The role of the Nuclear Energy and Waste Program is to perform fundamental and applied Earth-sciences-related research concerning the safe, secure, and responsible use of nuclear energy, as well as the safe storage and disposal of used nuclear fuel and waste.
Scientists in the Energy Resources Program Domain advance the knowledge and technology needed to develop and utilize subsurface systems for clean, secure, cost-effective, and sustainable energy production, energy storage, and disposal of energy-related wastes.
The Hydrocarbon Resources Program focuses on developing an understanding of the basic concepts and processes governing the storage and nonisothermal flow of hydrocarbons in porous media during production, as well as an understanding of associated coupled processes and phenomena involved in resource development and production.
The Geothermal Systems Program is focused on 1) Developing innovative technologies for identifying and characterizing conventional and hidden natural hydrothermal systems; and 2) Characterizing, developing, and sustaining enhanced geothermal systems, through the use of coupled process models, geophysical monitoring techniques, and laboratory studies.
The Geological Carbon Sequestration Program uses theory along with lab, field, and simulation approaches to investigate processes needed to inform and guide the safe and effective implementation of geologic carbon sequestration.
Subsurface energy resources currently provide or enable >80% of U.S. primary energy, and the trend of relying on the subsurface to meet U.S. energy needs is expected to increase. The subsurface is also a vast reservoir that can be used for the transient storage of energy and for the permanent disposal of energy waste streams (such as CO2 and nuclear waste). However, the complexity and difficulty in characterizing subsurface reservoirs hinder our ability to use the full potential of these systems, and thus to deliver critical subsurface energy solutions.

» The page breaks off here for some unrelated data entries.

Propanoate metabolism in Mycobacterium acapulcensis CSURP1424
Subsystem of EMBL GEMs Mycobacterium acapulcensis CSURP1424, a genome-scale metabolic model of Mycobacterium acapulcensis CSURP1424. It holds 3 reactions and 9 genes.
The model file names no subsystems; reactions are grouped by the subsystem or pathway that their identifiers have in BiGG, VMH, KEGG or MetaCyc.

reaction | equation | compartment | EC | gene rule | PMID
ACS2: Acetyl-CoA synthase (propionate) | ATP + CoA + Propionate (n-C3:0) => AMP + Propanoyl-CoA + Diphosphate | cytosol | 6.2.1.17 | WP_064419250.1 or WP_066807880.1 | -
PPCOAC: Propionyl-CoA carboxylase | ATP + Bicarbonate + Propanoyl-CoA => ADP + H+ + (S)-Methylmalonyl-CoA + Phosphate | cytosol | 6.4.1.3 | WP_064417645.1 or (WP_064417298.1 and WP_064426392.1) or (WP_064419673.1 and WP_066807854.1) or (WP_064426392.1 and WP_066807854.1) or (WP_066808278.1 and WP_066808460.1) | -
MMTSAO: (S)-Methylmalonate semialdehyde:NAD+ oxidoreductase (CoA-propanoylating) | CoA + NAD+ + (S)-Methylmalonate semialdehyde => CO2 + NADH + Propanoyl-CoA | cytosol | 1.2.1.27 | - | -

Genes: WP_064419250.1, WP_066807880.1, WP_064417645.1, WP_064417298.1, WP_064426392.1, WP_064419673.1, WP_066807854.1, WP_066808278.1, WP_066808460.1
Propanoate metabolism - Rathayibacter oskolensis
KEGG pathway roe00640
Organism: Rathayibacter oskolensis (Prokaryotes > Bacteria > Actinomycetota > Rathayibacter)
Class: Metabolism > Carbohydrate metabolism

[Reactions]
  3-Oxopropanoate => Acetyl-CoA. 3-Oxopropanoate + CoA + NAD+ <=> Acetyl-CoA + CO2 + NADH + H+ (R00705, EC 1.2.1.18, 1.2.1.27). Catalysed by malonate-semialdehyde dehydrogenase (acetylating) / methylmalonate-semialdehyde dehydrogenase: Q0F99_03435.
  3-Oxopropanoate => Acetyl-CoA. 3-Oxopropanoate + CoA + NADP+ <=> Acetyl-CoA + CO2 + NADPH + H+ (R00706, EC 1.2.1.18). Catalysed by malonate-semialdehyde dehydrogenase (acetylating) / methylmalonate-semialdehyde dehydrogenase: Q0F99_03435.
  2-Methylcitrate => (Z)-But-2-ene-1,2,3-tricarboxylate. 2-Methylcitrate <=> (Z)-But-2-ene-1,2,3-tricarboxylate + H2O (R04424, EC 4.2.1.79). Catalysed by 2-methylcitrate dehydratase: Q0F99_05450.
  (2S,3R)-3-Hydroxybutane-1,2,3-tricarboxylate <=> Succinate. (2S,3R)-3-Hydroxybutane-1,2,3-tricarboxylate <=> Pyruvate + Succinate (R00409, EC 4.1.3.30). Catalysed by methylisocitrate lyase: prpB (Q0F99_18625).
  Propanoyl-CoA <=> Propionyladenylate. Propionyladenylate + CoA <=> AMP + Propanoyl-CoA (R00926, EC 6.2.1.1). Catalysed by acetyl-CoA synthetase: acs (Q0F99_08635), acs (Q0F99_13755).
  Propionyladenylate <=> Propanoate. ATP + Propanoate <=> Diphosphate + Propionyladenylate (R01354, EC 6.2.1.1). Catalysed by acetyl-CoA synthetase: acs.
  Thiamin diphosphate + 2-Oxobutanoate => 2-(alpha-Hydroxypropyl)thiamine diphosphate. 2-Oxobutanoate + Thiamin diphosphate <=> 2-(alpha-Hydroxypropyl)thiamine diphosphate + CO2 (R10996, EC 1.2.4.4). Catalysed by 2-oxoisovalerate dehydrogenase E1 component subunit beta: Q0F99_05705.
  2-(alpha-Hydroxypropyl)thiamine diphosphate + Enzyme N6-(lipoyl)lysine <=> Enzyme N6-(S-propyldihydrolipoyl)lysine + Thiamin diphosphate (R10997, EC 1.2.4.4). Catalysed by 2-oxoisovalerate dehydrogenase E1 component subunit beta: Q0F99_05705.
  Propanoate <=> Propanoyl phosphate. ATP + Propanoate <=> ADP + Propanoyl phosphate (R01353, EC 2.7.2.1). Catalysed by acetate kinase: Q0F99_13560.
  Propenoyl-CoA => Propanoyl-CoA. Propanoyl-CoA + NADP+ <=> Propenoyl-CoA + NADPH + H+ (R00919, EC 1.3.1.-). Catalysed by acrylyl-CoA reductase (NADPH): Q0F99_03865.
  beta-Alanine <=> 3-Oxopropanoate. beta-Alanine + 2-Oxoglutarate <=> 3-Oxopropanoate + L-Glutamate (R00908, EC 2.6.1.19). Catalysed by 4-aminobutyrate aminotransferase / (S)-3-amino-2-methylpropionate transaminase / 5-aminovalerate transaminase: Q0F99_20690.
  Acetyl-CoA => Malonyl-CoA. ATP + Acetyl-CoA + HCO3- <=> ADP + Orthophosphate + Malonyl-CoA (R00742, EC 6.4.1.2). Catalysed by acetyl-CoA carboxylase, biotin carboxylase subunit: Q0F99_17930.
  (S)-Methylmalonate semialdehyde => Propanoyl-CoA. (S)-Methylmalonate semialdehyde + CoA + NAD+ <=> Propanoyl-CoA + CO2 + NADH + H+ (R00935, EC 1.2.1.27). Catalysed by malonate-semialdehyde dehydrogenase (acetylating) / methylmalonate-semialdehyde dehydrogenase: Q0F99_03435.
  Succinate <=> Succinyl-CoA. ATP + Succinate + CoA <=> ADP + Orthophosphate + Succinyl-CoA (R00405, EC 6.2.1.5). Catalysed by succinyl-CoA synthetase alpha subunit: sucD (Q0F99_02400); succinyl-CoA synthetase beta subunit: sucC (Q0F99_02405).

To tackle this complexity, projects in this Program Domain require integration across a wide range of EESA expertise, including multiphase flow, reactive geochemistry, imaging of the subsurface, and geomechanics. Capabilities developed in association with one energy strategy often transfer to another. For example, multiphase flow is important in geologic carbon sequestration, geothermal energy, hydrocarbon extraction, nuclear waste isolation, and vadose zone-atmospheric interactions in climate modeling. Similarly, geomechanics and geochemistry coupled with hydrology find application across a wide range of projects within this Program Domain.
In contrast to other Program Domains within EESA, the Energy Resources Program Domain conducts primarily applied research to solve challenges of practical concern to increase the U.S. energy supply and secure its environmental assets. Going beyond the traditional research model of small targeted R&D projects, the Energy Resources Program Domain has been very successful in developing new working models for research partnerships, including DOE geothermal and carbon sequestration “partnership programs” between DOE and industry, and hydrocarbon industry-sponsored “Centers of Excellence,” where investigators from EESA work closely with industry scientists on a common problem. Scientists working within this Program Domain value coordination and integration with governmental and industrial institutions, and focus on urgent and critical topics to ensure rapid deployment of promising new technologies.
Research in this Program Domain aligns with the work done in the Sustainable Energy Systems Program Domain. With the need to consider environmental aspects as a critical component of all energy strategies, our research also aligns with the Environmental and Biological Systems Science Program Domain. This program domain is part of EESA’s Energy Geosciences Division.